My friends at Weaveworks have started describing how they manage infrastructure as “GitOps” – which is to say, operations by pull request (PR). I have come across other organisations doing similar things. GitHub is now so central to how modern teams work, that it’s natural it would become a management hub for systems automation, serving as a both a system of record and a system of engagement for configuration as code platforms such as Ansible, Chef, and Puppet and or infrastructure as code like CloudFormation and Terraform.

In case you’re not already using Github and are not used to the vernacular, a pull request is used to informs others about changes you’ve pushed to a repository, generally once you’ve completed a feature of piece of code, as part of the approval process.
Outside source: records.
Organism: Homo sapiens
Source: Enrichr library LINCS L1000 Chem Pert
Set type: genes differentially expressed after treatment with a drug or compound
Resource: https://clue.io/

Up-regulated or higher (73):
- BCL2 (BCL2 apoptosis regulator)
- DTNA (dystrobrevin alpha)
- CLOCK (clock circadian regulator)
- ZNF787 (zinc finger protein 787)
- PPFIBP2 (PPFIB scaffold protein 2)
- SULT1E1 (sulfotransferase family 1E member 1)
- SUGCT (succinyl-CoA:glutarate-CoA transferase)
- NEMP1 (nuclear envelope integral membrane protein 1)
- GAPDH (glyceraldehyde-3-phosphate dehydrogenase)
- IPO9 (importin 9)
- CDH3 (cadherin 3)
- COMMD8 (COMM domain containing 8)
- IVD (isovaleryl-CoA dehydrogenase)
- NAV2 (neuron navigator 2)
- KCNF1 (potassium voltage-gated channel modifier subfamily F member 1)
- CA4 (carbonic anhydrase 4)
- OSM (oncostatin M)
- ALDH18A1 (aldehyde dehydrogenase 18 family member A1)
- KDM4B (lysine demethylase 4B)
- PATJ (PATJ crumbs cell polarity complex component)
- ITGA2B (integrin subunit alpha 2b)
- PTK2B (protein tyrosine kinase 2 beta)
- MARS1 (methionyl-tRNA synthetase 1)
- PPIA (peptidylprolyl isomerase A)
- NUP214 (nucleoporin 214)
- ERLIN1 (ER lipid raft associated 1)
- PMAIP1 (phorbol-12-myristate-13-acetate-induced protein 1)
- GART (phosphoribosylglycinamide formyltransferase, phosphoribosylglycinamide synthetase, phosphoribosylaminoimidazole synthetase)
- NR0B2 (nuclear receptor subfamily 0 group B member 2)
- FAM234B (family with sequence similarity 234 member B)
- HDAC6 (histone deacetylase 6)
- SFRP1 (secreted frizzled related protein 1)
- ZNHIT6 (zinc finger HIT-type containing 6)
- FAH (fumarylacetoacetate hydrolase)
- RGS9 (regulator of G protein signaling 9)
- IDS (iduronate 2-sulfatase)
- DHRS2 (dehydrogenase/reductase 2)
- CBLL1 (Cbl proto-oncogene like 1)
- ZNF783 (zinc finger protein 783)
- MYO10 (myosin X)
- IRS4 (insulin receptor substrate 4)
- ABR (ABR activator of RhoGEF and GTPase)
- DNMT1 (DNA methyltransferase 1)
- IFRD1 (interferon related developmental regulator 1)
- JUN (Jun proto-oncogene, AP-1 transcription factor subunit)
- LOX (lysyl oxidase)
- HAVCR1 (hepatitis A virus cellular receptor 1)
- CPA2 (carboxypeptidase A2)
- LILRB3 (leukocyte immunoglobulin like receptor B3)
- IL16 (interleukin 16)
- NOS3 (nitric oxide synthase 3)
- ZNHIT2 (zinc finger HIT-type containing 2)
- FSHR (follicle stimulating hormone receptor)
- CCND2 (cyclin D2)
- TNFRSF11B (TNF receptor superfamily member 11b)
- ADRA1A (adrenoceptor alpha 1A)
- OGFRL1 (opioid growth factor receptor like 1)
- CYTH1 (cytohesin 1)
- BTF3P11 (basic transcription factor 3 pseudogene 11)
- BAZ2A (bromodomain adjacent to zinc finger domain 2A)
- DYNC1LI2 (dynein cytoplasmic 1 light intermediate chain 2)
- H2BC8 (H2B clustered histone 8)
- ZNHIT3 (zinc finger HIT-type containing 3)
- ZNF79 (zinc finger protein 79)
- NR0B1 (nuclear receptor subfamily 0 group B member 1)
- PVALB (parvalbumin)
- HNRNPA3 (heterogeneous nuclear ribonucleoprotein A3)
- HHEX (hematopoietically expressed homeobox)
- PDE4DIP (phosphodiesterase 4D interacting protein)
- EIF3M (eukaryotic translation initiation factor 3 subunit M)
- ASAP2 (ArfGAP with SH3 domain, ankyrin repeat and PH domain 2)
- RANBP3 (RAN binding protein 3)
- ACTL8 (actin like 8)

Down-regulated or lower (76):
- AAK1 (AP2 associated kinase 1)
- ABHD5 (abhydrolase domain containing 5, lysophosphatidic acid acyltransferase)
- ABL1 (ABL proto-oncogene 1, non-receptor tyrosine kinase)
- ACOT9 (acyl-CoA thioesterase 9)
- ADAMTS7 (ADAM metallopeptidase with thrombospondin type 1 motif 7)
- ADGRE5 (adhesion G protein-coupled receptor E5)
- ADH5 (alcohol dehydrogenase 5 (class III), chi polypeptide)
- AGL (amylo-alpha-1,6-glucosidase and 4-alpha-glucanotransferase)
- ALMS1 (ALMS1 centrosome and basal body associated protein)
- ANO10 (anoctamin 10)
- ARL4D (ARF like GTPase 4D)
- ASIC2 (acid sensing ion channel subunit 2)
- ASPH (aspartate beta-hydroxylase)
- ATP5MJ (ATP synthase membrane subunit j)
- ATP6V0C (ATPase H+ transporting V0 subunit c)
- BBIP1 (BBSome interacting protein 1)
- BCAT1 (branched chain amino acid transaminase 1)
- CALM1 (calmodulin 1)
- CALU (calumenin)
- CAPRIN2 (caprin family member 2)
- CASP10 (caspase 10)
- CBFA2T2 (CBFA2/RUNX1 partner transcriptional co-repressor 2)
- CCDC181 (coiled-coil domain containing 181)
- CDH2 (cadherin 2)
- CENPS (centromere protein S)
- CLTCL1 (clathrin heavy chain like 1)
- CNOT6 (CCR4-NOT transcription complex subunit 6)
- COG7 (component of oligomeric golgi complex 7)
- CRIPT (CXXC repeat containing interactor of PDZ3 domain)
- CYB5B (cytochrome b5 type B)
- CYP3A43 (cytochrome P450 family 3 subfamily A member 43)
- DCTN5 (dynactin subunit 5)
- DSN1 (DSN1 component of MIS12 kinetochore complex)
- EAF2 (ELL associated factor 2)
- ENOPH1 (enolase-phosphatase 1)
- EPHA3 (EPH receptor A3)
- ERLIN1 (ER lipid raft associated 1)
- FN1 (fibronectin 1)
- FNBP1 (formin binding protein 1)
- GABRA6 (gamma-aminobutyric acid type A receptor subunit alpha6)
- GAR1 (GAR1 ribonucleoprotein)
- GFPT2 (glutamine--fructose-6-phosphate transaminase 2)
- GH1 (growth hormone 1)
- GHRHR (growth hormone releasing hormone receptor)
- GMDS (GDP-mannose 4,6-dehydratase)
- GOLGA2 (golgin A2)
- GRB10 (growth factor receptor bound protein 10)
- H3C11 (H3 clustered histone 11)
- HCG4B (HLA complex group 4B)
- HNRNPH2 (heterogeneous nuclear ribonucleoprotein H2)
- HNRNPH3 (heterogeneous nuclear ribonucleoprotein H3)
- HOXB8 (homeobox B8)
- HSPH1 (heat shock protein family H (Hsp110) member 1)
- IGFBP1 (insulin like growth factor binding protein 1)
- IGFBP2 (insulin like growth factor binding protein 2)
- IGHM (immunoglobulin heavy constant mu)
- ITGA8 (integrin subunit alpha 8)
- KCNK1 (potassium two pore domain channel subfamily K member 1)
- MELK (maternal embryonic leucine zipper kinase)
- MICALL1 (MICAL like 1)
- MIF (macrophage migration inhibitory factor)
- MYO1F (myosin IF)
- NQO2 (N-ribosyldihydronicotinamide:quinone dehydrogenase 2)
- PDIA6 (protein disulfide isomerase family A member 6)
- PNKP (polynucleotide kinase 3'-phosphatase)
- PPIL2 (peptidylprolyl isomerase like 2)
- RAB11FIP2 (RAB11 family interacting protein 2)
- RIMS2 (regulating synaptic membrane exocytosis 2)
- RNH1 (ribonuclease/angiogenin inhibitor 1)
- RPP38 (ribonuclease P/MRP subunit p38)
- SLC35F6 (solute carrier family 35 member F6)
- TBP (TATA-box binding protein)
- TIMM9 (translocase of inner mitochondrial membrane 9)
- TJP1 (tight junction protein 1)
- VAMP3 (vesicle associated membrane protein 3)
- VCAN (versican)

Set: CPC006 SKM1 6H-azd8055-10.0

But Developer teams have begun to use pull requests to automate infrastructure workflows. Using Git creates an audit trail of human readable systems changes – which Weaveworks describes as a “source of the truth.” A diff means not all changes have been propagated yet.

So what are the characteristics of GitOps as practiced by Weaveworks?
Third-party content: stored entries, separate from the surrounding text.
Set: GSE211224 2 V 1 DONEPEZIL MOUSE
Species: Mus musculus
Database: Enrichr library RummaGEO DrugPerturbations 2025
Study: GSE211224
Set type: genes differentially expressed after treatment with a drug or compound
Resource: https://rummageo.com/

Up-regulated or higher (21):
Ccdc25, Lrrc69, Rtl1, Csnk2b, Vwde, Tgm1, Gbx2, Cysrt1, Tifa, Igfn1, Relb, Slc34a1, Jpt1, Nlrp3, Sox3, Ccng1, Arpc4, Ca6, Clec4e, Lrg1, Nfkb2

Down-regulated or lower (17):
Khdrbs1, Sptssa, Dpysl5, Sstr1, Krt10, Mylk, Bicral, Cox7b2, Magi2, Dyrk2, Syde2, Cyria, Gsn, Ivd, Ero1b, Pheta1, Stox1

  • Our provisioning of AWS resources and deployment of k8s is declarative
  • Our entire system state is under version control and described in a single Git repository
  • Operational changes are made by pull request (plus build & release pipelines)
  • Diff tools detect any divergence and notify us via Slack alerts; and sync tools enable convergence
  • Rollback and audit logs are also provided via Git

In tech we’re seeing a generational shift from mutable, imperative infrastructure to immutable, declarative infrastructures. That’s where GitOps makes sense. In that context Weaveworks uses Terraform to provision and maintain VMs, networking, security groups, ELBs, RDS instances, DynamoDB tables, S3 buckets, IAM roles, and  Ansible for managing Kubernetes components including the Docker engine, the Kubelet, the Kube-proxy, the API Server, the Scheduler, the Controller Manager, Etcd. Weaveworks wrote a tool to parse the difference between desired and actual state in Kubernetes called kubediff.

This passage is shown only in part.